Speaker of the Delaware House of Representatives
- In office January 8, 2013 – June 30, 2023
- Preceded by: Robert Gilligan
- Succeeded by: Valerie Longhurst

Majority Leader of the Delaware House of Representatives
- In office January 13, 2009 – January 8, 2013
- Preceded by: Richard C. Cathcart
- Succeeded by: Valerie Longhurst

Member of the Delaware House of Representatives from the 14th district
- In office November 6, 2002 – November 5, 2024
- Preceded by: Richard DiLiberto
- Succeeded by: Claire Snyder-Hall

Personal details
- Born: January 15, 1955 (age 71) Philadelphia, Pennsylvania, U.S.
- Party: Democratic
- Education: Delaware Technical Community College Wilmington University (BA)

= Peter Schwartzkopf =

American politician (born 1955)

Peter C. Schwartzkopf (born January 15, 1955) is an American politician and former Speaker of the Delaware House of Representatives.

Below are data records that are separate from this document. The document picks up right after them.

42. D-alanine transport via proton symport, EC 2.A.3.1.-
   H+ [extracellular] + D-Alanine [extracellular] <-> H+ [cytosol] + D-Alanine [cytosol]
   Genes: (1598_._343_._peg_._1058 or 1598_._343_._peg_._694) or (1598_._343_._peg_._1058 or 1598_._343_._peg_._694)

43. D-galactose transport in via proton symport
   H+ [extracellular] + Galactose [extracellular] <-> H+ [cytosol] + Galactose [cytosol]
   Genes: 1598_._343_._peg_._1396 or 1598_._343_._peg_._1471

44. Na+/malate symporter
   L-Malate [extracellular] + Na+ [extracellular] <-> L-Malate [cytosol] + Na+ [cytosol]
   Genes: 1598_._343_._peg_._63

45. Maltose permease MAL31, EC 2.A.56.-.-
   H+ [extracellular] + L-Malate [extracellular] <-> H+ [cytosol] + L-Malate [cytosol]
   Genes: 1598_._343_._peg_._63

46. L-lysine reversible transport via proton symport
   L-Lysine [extracellular] + H+ [extracellular] <-> L-Lysine [cytosol] + H+ [cytosol]
   Genes: 1598_._343_._peg_._582

47. ATP phosphohydrolase (ferric-ion-transporting), EC 3.6.3.30, 7.2.2.e
   H2O [cytosol] + ATP [cytosol] + fe3 [extracellular] -> ADP [cytosol] + Phosphate [cytosol] + H+ [cytosol] + fe3 [cytosol]

48. Proton sodium antiport
   H+ [cytosol] + Na+ [extracellular] <-> H+ [extracellular] + Na+ [cytosol]
   Genes: 1598_._343_._peg_._837 or 1598_._343_._peg_._287 or (1598_._343_._peg_._287 and 1598_._343_._peg_._878)

49. manganese transport in via proton symport, EC 2.A.55.-.-
   Mn2+ [extracellular] + H+ [extracellular] -> Mn2+ [cytosol] + H+ [cytosol]
   Genes: 1598_._343_._peg_._148 or 1598_._343_._peg_._99

50. cobalt transport in/out via permease (no H+)
   Co2+ [cytosol] <-> Co2+ [extracellular]
   Genes: 1598_._343_._peg_._179

51. Nitrate reductase (Ubiquinol-8), EC 1.7.99.4
   2 H+ [cytosol] + Nitrate [cytosol] + Ubiquinol-8 [cytosol] -> H2O [cytosol] + 2 H+ [extracellular] + Nitrite [cytosol] + Ubiquinone-8 [cytosol]
   Genes: 1598_._343_._peg_._591 and 1598_._343_._peg_._592 and 1598_._343_._peg_._593 and 1598_._343_._peg_._594

52. Nitrate reductase (Menaquinol-8)
   2 H+ [cytosol] + Nitrate [cytosol] + Menaquinol 8 [cytosol] <-> H2O [cytosol] + 2 H+ [extracellular] + Nitrite [cytosol] + Menaquinone 8 [cytosol]
   Genes: 1598_._343_._peg_._591 and 1598_._343_._peg_._592 and 1598_._343_._peg_._593 and 1598_._343_._peg_._594

53. NADH dehydrogenase (menaquinone-8 & 2 protons), EC 1.6.5.3
   NADH [cytosol] + 3 H+ [cytosol] + Menaquinone 8 [cytosol] -> NAD [cytosol] + 2 H+ [extracellular] + Menaquinol 8 [cytosol]
   Genes: 1598_._343_._peg_._34 or 1598_._343_._peg_._35

54. cytochrome oxidase bd (menaquinol-8: 2 protons)
   0.5 O2 [cytosol] + 2 H+ [cytosol] + Menaquinol 8 [cytosol] -> H2O [cytosol] + 2 H+ [extracellular] + Menaquinone 8 [cytosol]
   Genes: 1598_._343_._peg_._1514 or 1598_._343_._peg_._1515

55. L-methionine S-oxide transport via ABC system
   H2O [cytosol] + ATP [cytosol] + L-Methionine S-oxide [extracellular] -> ADP [cytosol] + Phosphate [cytosol] + H+ [cytosol] + L-Methionine S-oxide [cytosol]
   Genes: (1598_._343_._peg_._1927 or 1598_._343_._peg_._2163 or 1598_._343_._peg_._848) and 1598_._343_._peg_._850

56. chlorideion transport out via diffusion
   Cl- [cytosol] <-> Cl- [extracellular]
   Genes: 1598_._343_._peg_._564

57. Transport of a-ketoglutarate, extracellular, EC 2.A.1.6.-
   2-Oxoglutarate [extracellular] + H+ [extracellular] <-> 2-Oxoglutarate [cytosol] + H+ [cytosol]
   Genes: 1598_._343_._peg_._63

58. Mercury (Hg+2) ABC transporter
   H2O [cytosol] + ATP [cytosol] + Hg2+ [cytosol] -> ADP [cytosol] + Phosphate [cytosol] + H+ [cytosol] + Hg2+ [extracellular]
   Genes: 1598_._343_._peg_._1438 or 1598_._343_._peg_._1660 or 1598_._343_._peg_._864

59. Hypoxanthine ion-coupled transport
   H+ [extracellular] + HYXN [extracellular] <-> H+ [cytosol] + HYXN [cytosol]
   Genes: 1598_._343_._peg_._1379

60. Biotin ABC transporter
   H2O [cytosol] + ATP [cytosol] + BIOT [extracellular] -> ADP [cytosol] + Phosphate [cytosol] + H+ [cytosol] + BIOT [cytosol]
   Genes: 1598_._343_._peg_._624

61. O2 transport via diffusion
   O2 [extracellular] <-> O2 [cytosol]

62. Uracil permease, EC 2.A.40.-.-
   H+ [extracellular] + Uracil [extracellular] <-> H+ [cytosol] + Uracil [cytosol]
   Genes: 1598_._343_._peg_._1414

63. ATP phosphohydrolase (polar-amino-acid-importing), EC 3.6.3.21, 7.4.2.1
   H2O [cytosol] + ATP [cytosol] + L-Glutamine [extracellular] -> ADP [cytosol] + Phosphate [cytosol] + L-Glutamine [cytosol] + H+ [cytosol]
   Genes: 1598_._343_._peg_._45

64. Potassium uptake, EC 1.A.1.-.-
   K+ [extracellular] <-> K+ [cytosol]
   Genes: 1598_._343_._peg_._1555

65. thiamine transport via ABC system, EC 7.6.2.p
   H2O [cytosol] + ATP [cytosol] + Thiamin [extracellular] -> ADP [cytosol] + Phosphate [cytosol] + H+ [cytosol] + Thiamin [cytosol]
   Genes: 1598_._343_._peg_._289 and 1598_._343_._peg_._290

66. CO2 transporter via diffusion
   CO2 [extracellular] <-> CO2 [cytosol]

67. calcium transport in/out via proton antiporter, EC 2.A.19.-.-
   Ca2+ [extracellular] + H+ [cytosol] -> Ca2+ [cytosol] + H+ [extracellular]

68. spermidine transport via ABC system, EC 3.6.3.31
   H2O [cytosol] + ATP [cytosol] + Spermidine [extracellular] -> ADP [cytosol] + Phosphate [cytosol] + H+ [cytosol] + Spermidine [cytosol]

69. S-Adenosyl-L-homocysteine transporter
   S-Ribosylhomocysteine [extracellular] -> S-Ribosylhomocysteine [cytosol]

70. Octadecanoate transport via proton symport
   H+ [extracellular] + ocdca [extracellular] -> H+ [cytosol] + ocdca [cytosol]

71. CoA transporter
   CoA [extracellular] -> CoA [cytosol]

72. L-valine transport in via proton symport
   H+ [extracellular] + L-Valine [extracellular] -> H+ [cytosol] + L-Valine [cytosol]

73. Heme transport via ABC system
   H2O [cytosol] + ATP [cytosol] + Heme [extracellular] -> ADP [cytosol] + Phosphate [cytosol] + Heme [cytosol] + H+ [cytosol]

74. Branched chain amino acid:H+ symporter (Leucine)
   H+ [extracellular] + L-Leucine [extracellular] -> H+ [cytosol] + L-Leucine [cytosol]

75. Dephospho-CoA transporter
   2 H+ [extracellular] + Dephospho-CoA [extracellular] -> 2 H+ [cytosol] + Dephospho-CoA [cytosol]

76. Guanosine ion-coupled transport
   H+ [extracellular] + Guanosine [extracellular] -> H+ [cytosol] + Guanosine [cytosol]

77. sulfate transport in via proton symport, EC 2.A.53.-.-
   Sulfate [extracellular] + H+ [extracellular] -> Sulfate [cytosol] + H+ [cytosol]

78. L-tryptophan transport in via proton symport, EC 2.A.3.1.-
   L-Tryptophan [extracellular] + H+ [extracellular] -> L-Tryptophan [cytosol] + H+ [cytosol]

79. HISt2
   H+ [extracellular] + L-Histidine [extracellular] -> H+ [cytosol] + L-Histidine [cytosol]

80. propionate transport via diffusion
   Propionate [extracellular] -> Propionate [cytosol]

81. folate transport via proton simport
   H+ [extracellular] + Folate [extracellular] -> H+ [cytosol] + Folate [cytosol]

82. chorismate transport in/out via proton symport
   H+ [extracellular] + Chorismate [extracellular] -> H+ [cytosol] + Chorismate [cytosol]

83. NADP transporter
   NADP [extracellular] -> NADP [cytosol]

84. 4-Hydroxybenzoate transport via proton symport
   H+ [extracellular] + 4-Hydroxybenzoate [extracellular] -> H+ [cytosol] + 4-Hydroxybenzoate [cytosol]

85. PHEt6, EC 2.A.3.1.-
   L-Phenylalanine [extracellular] + H+ [extracellular] -> L-Phenylalanine [cytosol] + H+ [cytosol]

86. oligopeptide-transporting ATPase, EC 3.6.3.23, 3.A.1.5.-
   H2O [cytosol] + ATP [cytosol] + Ala-Leu [extracellular] -> ADP [cytosol] + Phosphate [cytosol] + H+ [cytosol] + Ala-Leu [cytosol]

87. Branched chain amino acid:H+ symporter (Isoleucine)
   H+ [extracellular] + L-Isoleucine [extracellular] -> H+ [cytosol] + L-Isoleucine [cytosol]

88. TYRt6, EC 2.A.3.1.-
   H+ [extracellular] + L-Tyrosine [extracellular] -> H+ [cytosol] + L-Tyrosine [cytosol]

89. Copper transport via ABC system
   H2O [cytosol] + ATP [cytosol] + Cu2+ [extracellular] -> ADP [cytosol] + Phosphate [cytosol] + Cu2+ [cytosol] + H+ [cytosol]
   Genes: 1598_._343_._peg_._1438 or 1598_._343_._peg_._1660 or 1598_._343_._peg_._864

90. Copper-transporting ATPase, EC 3.6.3.-, 3.6.3.4, 3.A.3.-.-
   H2O [cytosol] + ATP [cytosol] + Cu2+ [cytosol] -> ADP [cytosol] + Phosphate [cytosol] + Cu2+ [extracellular] + H+ [cytosol]
   Genes: 1598_._343_._peg_._1438 or 1598_._343_._peg_._1660 or 1598_._343_._peg_._864

91. Mg2+-importing ATPase, EC 3.6.3.2, 7.2.2.m
   H2O [cytosol] + ATP [cytosol] + Mg [extracellular] -> ADP [cytosol] + Phosphate [cytosol] + H+ [cytosol] + Mg [cytosol]

92. magnesium transport in/out via permease (no H+), EC 1.A.35.-.-
   Mg [cytosol] <-> Mg [extracellular]
   Genes: 1598_._343_._peg_._179

Genes: 1598_._343_._peg_._943, 1598_._343_._peg_._1514, 1598_._343_._peg_._1927, 1598_._343_._peg_._2163, 1598_._343_._peg_._848, 1598_._343_._peg_._850, 1598_._343_._peg_._1438, 1598_._343_._peg_._1660, 1598_._343_._peg_._864, 1598_._343_._peg_._1058, 1598_._343_._peg_._694, 1598_._343_._peg_._1417, 1598_._343_._peg_._751, 1598_._343_._peg_._239, 1598_._343_._peg_._1493, 1598_._343_._peg_._1396, 1598_._343_._peg_._685, 1598_._343_._peg_._944, 1598_._343_._peg_._1427, 1598_._343_._peg_._1428, 1598_._343_._peg_._1597, 1598_._343_._peg_._175, 1598_._343_._peg_._88, 1598_._343_._peg_._2130, 1598_._343_._peg_._926, 1598_._343_._peg_._927, 1598_._343_._peg_._928, 1598_._343_._peg_._929, 1598_._343_._peg_._1515, 1598_._343_._peg_._819, 1598_._343_._peg_._34, 1598_._343_._peg_._35, 1598_._343_._peg_._279, 1598_._343_._peg_._1001, 1598_._343_._peg_._1377, 1598_._343_._peg_._1451, 1598_._343_._peg_._1453, 1598_._343_._peg_._177, 1598_._343_._peg_._648, 1598_._343_._peg_._1471, 1598_._343_._peg_._63, 1598_._343_._peg_._582, 1598_._343_._peg_._837, 1598_._343_._peg_._287, 1598_._343_._peg_._878, 1598_._343_._peg_._591, 1598_._343_._peg_._592, 1598_._343_._peg_._593, 1598_._343_._peg_._594, 1598_._343_._peg_._148, 1598_._343_._peg_._99, 1598_._343_._peg_._179, 1598_._343_._peg_._564, 1598_._343_._peg_._1379, 1598_._343_._peg_._624, 1598_._343_._peg_._1414, 1598_._343_._peg_._45, 1598_._343_._peg_._1555, 1598_._343_._peg_._289, 1598_._343_._peg_._290, 1598_._343_._peg_._805

Subsystem: Transport
Pyruvate oxidation, pyruvate => acetyl-CoA (module M00307, complete in this genome)
(1) Pyruvate + Thiamin diphosphate => 2-(alpha-Hydroxyethyl)thiamine diphosphate. Pyruvate + Thiamin diphosphate <=> 2-(alpha-Hydroxyethyl)thiamine diphosphate + CO2 (R00014, EC 1.2.4.1, 2.2.1.6). Catalysed by pyruvate dehydrogenase E1 component subunit alpha: pdhA (SKP52_07195); pyruvate dehydrogenase E1 component subunit beta: pdhB (SKP52_07200); acetolactate synthase I/II/III large subunit: SKP52_04875, ilvI; acetolactate synthase I/III small subunit: ilvH.
(2) 2-(alpha-Hydroxyethyl)thiamine diphosphate + Enzyme N6-(lipoyl)lysine <=> [Dihydrolipoyllysine-residue acetyltransferase] S-acetyldihydrolipoyllysine + Thiamin diphosphate (R03270, EC 1.2.4.1). Catalysed by pyruvate dehydrogenase E1 component subunit alpha: pdhA; pyruvate dehydrogenase E1 component subunit beta: pdhB.
(3) [Dihydrolipoyllysine-residue acetyltransferase] S-acetyldihydrolipoyllysine => Acetyl-CoA + Enzyme N6-(dihydrolipoyl)lysine. Acetyl-CoA + Enzyme N6-(dihydrolipoyl)lysine <=> CoA + [Dihydrolipoyllysine-residue acetyltransferase] S-acetyldihydrolipoyllysine (R02569, EC 2.3.1.12). Catalysed by pyruvate dehydrogenase E2 component (dihydrolipoyllysine-residue acetyltransferase): SKP52_08850.
Alternative to steps 1-3: Pyruvate <=> Acetyl-CoA. Pyruvate + CoA + NAD+ <=> Acetyl-CoA + CO2 + NADH + H+ (R00209, EC 1.2.1.104). Catalysed by pyruvate dehydrogenase E1 component subunit alpha: pdhA; pyruvate dehydrogenase E1 component subunit beta: pdhB; dihydrolipoyl dehydrogenase: lpd3, lpd; pyruvate dehydrogenase E2 component (dihydrolipoyllysine-residue acetyltransferase): SKP52_08850. Alternatively: 2 Reduced ferredoxin + Acetyl-CoA + CO2 + 2 H+ <=> 2 Oxidized ferredoxin + Pyruvate + CoA (R01196, EC 1.2.7.11). Catalysed by 2-oxoglutarate/2-oxoacid ferredoxin oxidoreductase subunit alpha: korA; 2-oxoglutarate/2-oxoacid ferredoxin oxidoreductase subunit beta: korB.
(4) Enzyme N6-(dihydrolipoyl)lysine <=> Enzyme N6-(lipoyl)lysine. Reaction R07618 (lpd3, lpd), as in step 6 of module M00009.

Phosphatidylethanolamine (PE) biosynthesis, PA => PS => PE (module M00093, complete in this genome)
(1) Phosphatidate <=> CDP-diacylglycerol. CTP + Phosphatidate <=> Diphosphate + CDP-diacylglycerol (R01799, EC 2.7.7.41). Catalysed by phosphatidate cytidylyltransferase: SKP52_15320.
(2) CDP-diacylglycerol <=> Phosphatidylserine. CDP-diacylglycerol + L-Serine <=> CMP + Phosphatidylserine (R01800, EC 2.7.8.8). Catalysed by CDP-diacylglycerol---serine O-phosphatidyltransferase: SKP52_15355.
(3) Phosphatidylserine <=> Phosphatidylethanolamine. Phosphatidylserine <=> Phosphatidylethanolamine + CO2 (R02055, EC 4.1.1.65). Catalysed by phosphatidylserine decarboxylase: psd (SKP52_15360).

Arginine biosynthesis, ornithine => arginine (module M00844, complete in this genome)
(1) Carbamoyl phosphate + L-Ornithine <=> L-Citrulline. Carbamoyl phosphate + L-Ornithine <=> Orthophosphate + L-Citrulline (R01398, EC 2.1.3.3). Catalysed by ornithine carbamoyltransferase: argF (SKP52_07715).
(2) L-Citrulline + L-Aspartate <=> N-(L-Arginino)succinate. ATP + L-Citrulline + L-Aspartate <=> AMP + Diphosphate + N-(L-Arginino)succinate (R01954, EC 6.3.4.5). Catalysed by argininosuccinate synthase: argG (SKP52_04620).
(3) N-(L-Arginino)succinate <=> L-Arginine + Fumarate. N-(L-Arginino)succinate <=> Fumarate + L-Arginine (R01086, EC 4.3.2.1). Catalysed by argininosuccinate lyase: argH (SKP52_16775).

Cysteine biosynthesis, serine => cysteine (module M00021, complete in this genome)
(1) L-Serine <=> O-Acetyl-L-serine. L-Serine + Acetyl-CoA <=> O-Acetyl-L-serine + CoA (R00586, EC 2.3.1.30). Catalysed by serine O-acetyltransferase: SKP52_07210, SKP52_15985.
(2) O-Acetyl-L-serine + Hydrogen sulfide <=> L-Cysteine. O-Acetyl-L-serine + Hydrogen sulfide <=> L-Cysteine + Acetate (R00897, EC 2.5.1.47). Catalysed by cysteine synthase: cysK (SKP52_10225), cysB (SKP52_14865).

Polyamine biosynthesis, arginine => ornithine => putrescine (module M00134, complete in this genome)
(1) L-Arginine <=> L-Ornithine. L-Arginine + H2O <=> L-Ornithine + Urea (R00551, EC 3.5.3.1). Catalysed by arginase: SKP52_12445.
(2) L-Ornithine <=> Putrescine. L-Ornithine <=> Putrescine + CO2 (R00670, EC 4.1.1.17). Catalysed by ornithine decarboxylase: SKP52_09090.

Glutathione biosynthesis, glutamate => glutathione (module M00118, complete in this genome)
(1) L-Glutamate <=> gamma-L-Glutamyl-L-cysteine. ATP + L-Glutamate + L-Cysteine <=> ADP + Orthophosphate + gamma-L-Glutamyl-L-cysteine (R00894, EC 6.3.2.2). Catalysed by glutamate---cysteine ligase: gsh (SKP52_00185).
(2) gamma-L-Glutamyl-L-cysteine <=> Glutathione. ATP + gamma-L-Glutamyl-L-cysteine + Glycine <=> ADP + Orthophosphate + Glutathione (R00497, EC 6.3.2.3). Catalysed by glutathione synthase: gshB (SKP52_05465).

CAM (Crassulacean acid metabolism), light (module M00169, complete in this genome)
(1) (S)-Malate <=> Pyruvate + CO2. (S)-Malate + NADP+ <=> Pyruvate + CO2 + NADPH + H+ (R00216, EC 1.1.1.40). Catalysed by malate dehydrogenase (oxaloacetate-decarboxylating)(NADP+): tme (SKP52_21055).
(2) Pyruvate <=> Phosphoenolpyruvate. ATP + Pyruvate + Orthophosphate <=> AMP + Phosphoenolpyruvate + Diphosphate (R00206, EC 2.7.9.1). Catalysed by pyruvate, orthophosphate dikinase: ppdK (SKP52_10750).

Proline degradation, proline => glutamate (module M00970, complete in this genome)
(1) L-Proline <=> (S)-1-Pyrroline-5-carboxylate. L-Proline + Quinone <=> (S)-1-Pyrroline-5-carboxylate + Hydroquinone (R01253, EC 1.5.5.2). Catalysed by RHH-type transcriptional regulator, proline utilization regulon repressor / proline dehydrogenase / delta 1-pyrroline-5-carboxylate dehydrogenase: putA (SKP52_21985).
(2) (S)-1-Pyrroline-5-carboxylate <=> L-Glutamate 5-semialdehyde. L-Glutamate 5-semialdehyde <=> (S)-1-Pyrroline-5-carboxylate + H2O (R03314). Non-enzymatic.
(3) L-Glutamate 5-semialdehyde <=> L-Glutamate. L-Glutamate 5-semialdehyde + NADP+ + H2O <=> L-Glutamate + NADPH + H+ (R13148, EC 1.2.1.88). Catalysed by RHH-type transcriptional regulator, proline utilization regulon repressor / proline dehydrogenase / delta 1-pyrroline-5-carboxylate dehydrogenase: putA.

UDP-GlcA/GalA biosynthesis, UDP-Glc => UDP-GlcA => UDP-GalA (module M00999, complete in this genome)
(1) UDP-glucose <=> UDP-glucuronate. UDP-glucose + H2O + 2 NAD+ <=> UDP-glucuronate + 2 NADH + 2 H+ (R00286, EC 1.1.1.22). Catalysed by UDPglucose 6-dehydrogenase: ugd (SKP52_10465), rkpK (SKP52_15950).
(2) UDP-glucuronate <=> UDP-D-galacturonate (R01385, EC 5.1.3.6). Catalysed by UDP-glucuronate 4-epimerase: capI (SKP52_10405), SKP52_15955.

UDP-ManNAcA biosynthesis, UDP-GlcNAc => UDP-ManNAcA (module M01014, complete in this genome)
(1) UDP-N-acetyl-alpha-D-glucosamine <=> UDP-N-acetyl-D-mannosamine (R00420, EC 5.1.3.14). Catalysed by UDP-N-acetylglucosamine 2-epimerase (non-hydrolysing): epsC (SKP52_10615).
(2) UDP-N-acetyl-D-mannosamine <=> UDP-N-acetyl-D-mannosaminouronate. UDP-N-acetyl-D-mannosamine + 2 NAD+ + H2O <=> UDP-N-acetyl-D-mannosaminouronate + 2 NADH + 2 H+ (R03317, EC 1.1.1.336). Catalysed by UDP-N-acetyl-D-mannosaminuronic acid dehydrogenase: epsD (SKP52_10620).

Reductive pentose phosphate cycle (Calvin cycle) (module M00165, partly present)
(1) CO2 + D-Ribulose 1,5-bisphosphate <=> 3-Phospho-D-glycerate. Reaction R00024. No gene of this genome is placed on this step.
(2) 3-Phospho-D-glycerate <=> 3-Phospho-D-glyceroyl phosphate. Reaction R01512 (pgk), as in step 4 of module M00003.
(3) 3-Phospho-D-glyceroyl phosphate <=> D-Glyceraldehyde 3-phosphate. Reaction R01061 (gap), as in step 5 of module M00003.
(4) D-Glyceraldehyde 3-phosphate <=> Glycerone phosphate. Reaction R01015 (tpiA), as in step 6 of module M00003.
(5) D-Glyceraldehyde 3-phosphate + Glycerone phosphate <=> D-Fructose 1,6-bisphosphate. Reaction R01068 (fda), as in step 7 of module M00003.
(6) D-Fructose 1,6-bisphosphate <=> D-Fructose 6-phosphate. Reaction R00762 (fbp, glpX), as in step 8 of module M00003.
(7) D-Fructose 6-phosphate + D-Glyceraldehyde 3-phosphate <=> D-Erythrose 4-phosphate + D-Xylulose 5-phosphate. Reaction R01067 (tklB), as in step 1 of module M00007.
(8) D-Erythrose 4-phosphate + Glycerone phosphate <=> Sedoheptulose 1,7-bisphosphate. Sedoheptulose 1,7-bisphosphate <=> Glycerone phosphate + D-Erythrose 4-phosphate (R01829, EC 4.1.2.13). Catalysed by fructose-bisphosphate aldolase, class I: fda.
(9) From the product of step 7: D-Erythrose 4-phosphate + D-Fructose 6-phosphate <=> Sedoheptulose 7-phosphate + D-Glyceraldehyde 3-phosphate. Reaction R08575 (tal), as in step 2 of module M00007.
(10) From the product of step 8: Sedoheptulose 1,7-bisphosphate <=> Sedoheptulose 7-phosphate. Sedoheptulose 1,7-bisphosphate + H2O <=> Sedoheptulose 7-phosphate + Orthophosphate (R01845, EC 3.1.3.11, 3.1.3.37). Catalysed by fructose-1,6-bisphosphatase II / sedoheptulose-1,7-bisphosphatase: glpX.
(11) Sedoheptulose 7-phosphate + D-Glyceraldehyde 3-phosphate <=> D-Ribose 5-phosphate + D-Xylulose 5-phosphate. Reaction R01641 (tklB), as in step 3 of module M00007.
(12) D-Ribose 5-phosphate <=> D-Ribulose 5-phosphate. Reaction R01056 (SKP52_07060), as in step 5 of module M00007.
(13) From the product of step 11: D-Xylulose 5-phosphate <=> D-Ribulose 5-phosphate. Reaction R01529 (cbbE), as in step 4 of module M00007.
(14) D-Ribulose 5-phosphate <=> D-Ribulose 1,5-bisphosphate. Reaction R01523. No gene of this genome is placed on this step.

A member of the Democratic Party, he represented the 14th district from 2002 to 2024. His district covers Rehoboth Beach, Lewes, and Dewey Beach in Sussex County. Prior to his election to the House, he was a state police officer.

He served as Majority Leader of the House from 2009 to 2013 before being elected Speaker of the House in 2013. He stepped down from his role as speaker in June 2024 and was replaced by Valerie Longhurst.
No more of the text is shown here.